In 1940, Sarah Alfenbein, her daughter Hanna and son Meir (a neighboring Jewish family from the same village of Czerna) escaped from the Płaszów concentration camp and asked the Garbulińskis for help and shelter. Before arriving at the farm, they hid at the nearby home of Stanisław Owce. The Garbulinskis took the Jews in, and cared for them for the next two years.

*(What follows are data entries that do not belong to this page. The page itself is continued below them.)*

MNXR148988: 7alpha-hydroxycholest-4-en-3-one,[reduced NADPH---hemoprotein reductase]:oxygen oxidoreductase (12alpha-hydroxylating)

Reaction: [Reduced NADPH---hemoprotein reductase] (MNXM728239) + 7alpha-hydroxycholest-4-en-3-one (MNXM730346) + O2 (MNXM735438) = [Oxidized NADPH---hemoprotein reductase] (MNXM729103) + 7alpha,12alpha-dihydroxycholest-4-en-3-one (MNXM741570) + H2O (WATER)
Not balanced or not checked.
Compounds:
- [Reduced NADPH---hemoprotein reductase] (MNXM728239; keggC:C03024)
- 7alpha-hydroxycholest-4-en-3-one (MNXM730346; chebi:17899), C27H44O2, charge 0, SMILES CC(C)CCC[C@@H](C)[C@H]1CC[C@H]2[C@@H]3[C@H](O)CC4=CC(=O)CC[C@]4(C)[C@H]3CC[C@]12C
- O2 (MNXM735438; chebi:15379), O2, charge 0, SMILES O=O
- [Oxidized NADPH---hemoprotein reductase] (MNXM729103; keggC:C03161)
- 7alpha,12alpha-dihydroxycholest-4-en-3-one (MNXM741570; chebi:28477), C27H44O3, charge 0, SMILES CC(C)CCC[C@@H](C)[C@H]1CC[C@H]2[C@@H]3[C@H](O)CC4=CC(=O)CC[C@]4(C)[C@H]3C[C@H](O)[C@]12C
- H2O (WATER; mnx:WATER), H2O, charge 0, SMILES [H]O[H]
EC numbers: 1.14.14.139 (5beta-cholestane-3alpha,7alpha-diol 12alpha-hydroxylase)

The same reaction in each source database:
- KEGG R04826 (7alpha-hydroxycholest-4-en-3-one,[reduced NADPH---hemoprotein reductase]:oxygen oxidoreductase (12alpha-hydroxylating)): 7alpha-Hydroxycholest-4-en-3-one + [Reduced NADPH---hemoprotein reductase] + Oxygen <=> 4-Cholesten-7alpha,12alpha-diol-3-one + [Oxidized NADPH---hemoprotein reductase] + H2O
123. enoyl-[acyl-carrier-protein] reductase (NADH) (iso-C15:0), EC 1.3.1.9
   H+ + Nicotinamide adenine dinucleotide - reduced + trans-isopentadec-2-enoyl-[acyl-carrier protein] => Isopentadecanoyl-ACP (iso-C15:0ACP) + Nicotinamide adenine dinucleotide  (cytoplasm)
   Genes: SCO1814

124. 3-oxoacyl-[acyl-carrier-protein] synthase (iso-C17:0), EC 2.3.1.179
   H+ + Isopentadecanoyl-ACP (iso-C15:0ACP) + Malonyl-[acyl-carrier protein] => 3-Oxoisoheptadecanoyl-[acyl-carrier protein] + acyl carrier protein + CO2  (cytoplasm)
   Genes: SCO0548 or SCO2390 or SCO1266 or SCO3248

125. 3-oxoacyl-[acyl-carrier-protein] reductase (iso-C17:0), EC 1.1.1.100
   3-Oxoisoheptadecanoyl-[acyl-carrier protein] + H+ + Nicotinamide adenine dinucleotide phosphate - reduced <=> (R)-3-Hydroxyisoheptadecanoyl-[acyl-carrier protein] + Nicotinamide adenine dinucleotide phosphate  (cytoplasm)
   Genes: fabG or fabG or SCO1346 or SCO1815 or SCI8.16 or SCO3502 or fabG or SCD31.06 or SCO6264 or SCO7266

126. 3-hydroxyacyl-[acyl-carrier-protein] dehydratase (iso-C17:0), EC 4.2.1.58
   (R)-3-Hydroxyisoheptadecanoyl-[acyl-carrier protein] => H2O + trans-isoheptadec-2-enoyl-[acyl-carrier protein]  (cytoplasm)

127. enoyl-[acyl-carrier-protein] reductase (NADH) (iso-C17:0), EC 1.3.1.9
   H+ + Nicotinamide adenine dinucleotide - reduced + trans-isoheptadec-2-enoyl-[acyl-carrier protein] => Isoheptadecanoyl-ACP (iso-C17:0ACP) + Nicotinamide adenine dinucleotide  (cytoplasm)
   Genes: SCO1814

128. acyl-(acyl carrier protein):phosphate acyltransferase (iso-C17:0)
   H+ + Isoheptadecanoyl-ACP (iso-C17:0ACP) + Phosphate => acyl carrier protein + Isoheptadecanoyl-phosphate (iso-C17:0)  (cytoplasm)

129. acyl-phosphate:glycerol-3-phosphate acyltransferase (iso-C17:0)
   Glycerol 3-phosphate + Isoheptadecanoyl-phosphate (iso-C17:0) => 1-isoheptadecanoyl-sn-glycerol 3-phosphate + H+ + Phosphate  (cytoplasm)

130. 1-heptadecanoyl-sn-glycerol 3-phosphate O-acyltransferase (iso-C17:0), EC 2.3.1.51
   1-isoheptadecanoyl-sn-glycerol 3-phosphate + Isoheptadecanoyl-ACP (iso-C17:0ACP) => acyl carrier protein + 1,2-diisoheptadecanoyl-sn-glycerol 3-phosphate  (cytoplasm)
   Genes: SCM10.08c or 2SCG4.01 or 2SCG1.03 or SCL24.02 or 2SCI34.12c or SC6E10.16c
Mn Porphyrin-Based Redox-Active Drugs: Differential Effects as Cancer Therapeutics and Protectors of Normal Tissue Against Oxidative Injury
Mn Porphyrin-Based Redox-Active Drugs: Differential Effects as Cancer Therapeutics and Protectors of Normal Tissue Against Oxidative Injury. Ines Batinic-Haberle, et al. Antioxid Redox Signal. 2018 Dec 1;29(16):1691-1724. PMC6207162, F12

NF-κB and Nrf2 pathways cross talk via different redox-sensitive MAPK, the oxidation of which affects activities of NF-κB and Nrf2 (, ). The effect of MnP on the suppression of NF-κB activity and phosphorylation of ERK, JNK, AKT, and p38MAPK in 4T1 breast cancer cells, mediated by H2O2, suggest the involvement of MnP-driven protein oxidation (). The validity of such assumption is supported by a direct evidence provided from the redox proteomic study (). Study was conducted on 4T1 tumor cells. H2O2 produced during MnP/Asc redox cycling induced major oxidative damage of proteins in NF-κB pathway, most so p38MAPK and p50 and p65 subunits of NF-κB (). In the same study, oxidation of PKC kinase, Keap1, as well as of protein phosphatase type 2A was also demonstrated () (, ). The reported interactions of MnP with each and all of different redox-sensitive signaling pathways make understanding of the origin of therapeutic effects an extremely difficult task. AKT, a serine/threonine kinase; ERK, extracellular signal-regulating receptor kinase; JNK, c-Jun-N-terminal kinase; PKC, protein kinase C. To see this illustration in color, the reader is referred to the web version of this article at www.liebertpub.com/ars
Published model mus_musculus: Biosynthesis of unsaturated fatty acids
Organism: an organism that the file does not name
16 reactions.
The model file names no subsystems; reactions are grouped by the subsystem or pathway that their identifiers have in BiGG, VMH, KEGG or MetaCyc.

1. Linoleoyl-CoA, hydrogen-donor:oxygen oxidoreductase (R03814)
   Oxygen + Reduced acceptor + Linoleoyl-CoA => 2 H2O + Acceptor + gamma-Linolenoyl-CoA  (cytosol)

2. rxn07572 (R07758_mt)
   Malonyl-CoA_mt [mitochondria] + Palmitoyl-CoA_mt [mitochondria] => CoA_mt [mitochondria] + CO2_mt [cytosol] + 3-Oxostearoyl-CoA_mt [mitochondria]

3. rxn07572 (R07758)
   Malonyl-CoA + Palmitoyl-CoA => CO2 + 3-Oxostearoyl-CoA  (cytosol)

4. rxn07573 (R07759)
   NADPH + H+ + 3-Oxostearoyl-CoA => 3-Hydroxyoctadecanoyl-CoA  (cytosol)

5. enoyl-coa hydratase (c18:0) (R07760)
   3-Hydroxyoctadecanoyl-CoA => H2O + (2E)-Octadecenoyl-CoA  (cytosol)

6. rxn07575 (R07761)
   NADPH + H+ + (2E)-Octadecenoyl-CoA => Stearoyl-CoA  (cytosol)

7. steroyl-CoA,hydrogen-donor:oxygen oxidoreductase (R02222)
   Oxygen + 2 H+ + Stearoyl-CoA + 2 Ferrocytochrome b5 => H2O + Oleoyl-CoA + 2 Ferricytochrome b5  (cytosol)

8. rxn07723 (R07933)
   Oxygen + Reduced acceptor + (9Z,12Z,15Z)-Octadecatrienoyl-CoA => 2 H2O + Acceptor + (6Z,9Z,12Z,15Z)-Octadecatetraenoyl-CoA  (cytosol)

9. rxn07724 (R07934)
   (6Z,9Z,12Z,15Z,18Z,21Z)-Tetracosahexaenoyl-CoA => FADH2 + (2E,6Z,9Z,12Z,15Z,18Z,21Z)-Tetracosahepta-2,6,9,12,15,18,21-enoyl-CoA  (cytosol)

10. rxn07725 (R07935_mt)
   (6Z,9Z,12Z,15Z,18Z,21Z)-3-Hydroxytetracosahexa-6,9,12,15,18,21-enoyl-CoA_mt [mitochondria] => H2O_mt [cytosol] + (2E,6Z,9Z,12Z,15Z,18Z,21Z)-Tetracosahepta-2,6,9,12,15,18,21-enoyl-CoA_mt [mitochondria]

11. rxn07726 (R07936_mt)
   NAD+_mt [mitochondria] + (6Z,9Z,12Z,15Z,18Z,21Z)-3-Hydroxytetracosahexa-6,9,12,15,18,21-enoyl-CoA_mt [mitochondria] => NADH_mt [cytosol] + H+_mt [cytosol] + (6Z,9Z,12Z,15Z,18Z,21Z)-3-Oxotetracosahexa-6,9,12,15,18,21-enoyl-CoA_mt [mitochondria]

12. rxn07727 (R07937)
   Acetyl-CoA + (4Z,7Z,10Z,13Z,16Z,19Z)-Docosahexaenoyl-CoA => (6Z,9Z,12Z,15Z,18Z,21Z)-3-Oxotetracosahexa-6,9,12,15,18,21-enoyl-CoA  (cytosol)

13. rxn07740 (R07950)
   (6Z,9Z,12Z,15Z,18Z)-Tetracosapentaenoyl-CoA => FADH2 + (2E,6Z,9Z,12Z,15Z,18Z)-Tetracosahexa-2,6,9,12,15,18-enoyl-CoA  (cytosol)

14. rxn07741 (R07951_mt)
   (6Z,9Z,12Z,15Z,18Z)-3-Hydroxytetracosapenta-6,9,12,15,18-enoyl-CoA_mt [mitochondria] => H2O_mt [cytosol] + (2E,6Z,9Z,12Z,15Z,18Z)-Tetracosahexa-2,6,9,12,15,18-enoyl-CoA_mt [mitochondria]

15. rxn07742 (R07952_mt)
   NAD+_mt [mitochondria] + (6Z,9Z,12Z,15Z,18Z)-3-Hydroxytetracosapenta-6,9,12,15,18-enoyl-CoA_mt [mitochondria] => NADH_mt [cytosol] + H+_mt [cytosol] + (6Z,9Z,12Z,15Z,18Z)-3-Oxotetracosapenta-6,9,12,15,18-enoyl-CoA_mt [mitochondria]

16. rxn07743 (R07953)
   Acetyl-CoA + (4Z,7Z,10Z,13Z,16Z)-Docosapentaenoyl-CoA => (6Z,9Z,12Z,15Z,18Z)-3-Oxotetracosapenta-6,9,12,15,18-enoyl-CoA  (cytosol)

In late 1943, the Gestapo gendarmerie came to the village. As they headed for the farm, Andrzej Garbuliński asked the Alfenbeins to run. However, they were spotted in a field while escaping. The mother and son were killed on the spot. The daughter Hanna managed to keep running, chased by the Germans, until she too was murdered. Andrzej Garbuliński and his son Władysław were immediately arrested and taken to the Jasło prison. The father was sentenced to death and executed there. Władysław was transferred to a separate prison where he was also killed. Eleonora, Helena, Kunegunda, Marian, Stanisław, Kazimierz and Jan Garbuliński survived the war.

In 1997, the Garbuliński family and Stanisław Owca were recognized as Righteous Among the Nations by Yad Vashem in Jerusalem for their daring attempt at saving a Jewish family from the Holocaust; Andrzej and Władysław, for giving their lives in the process.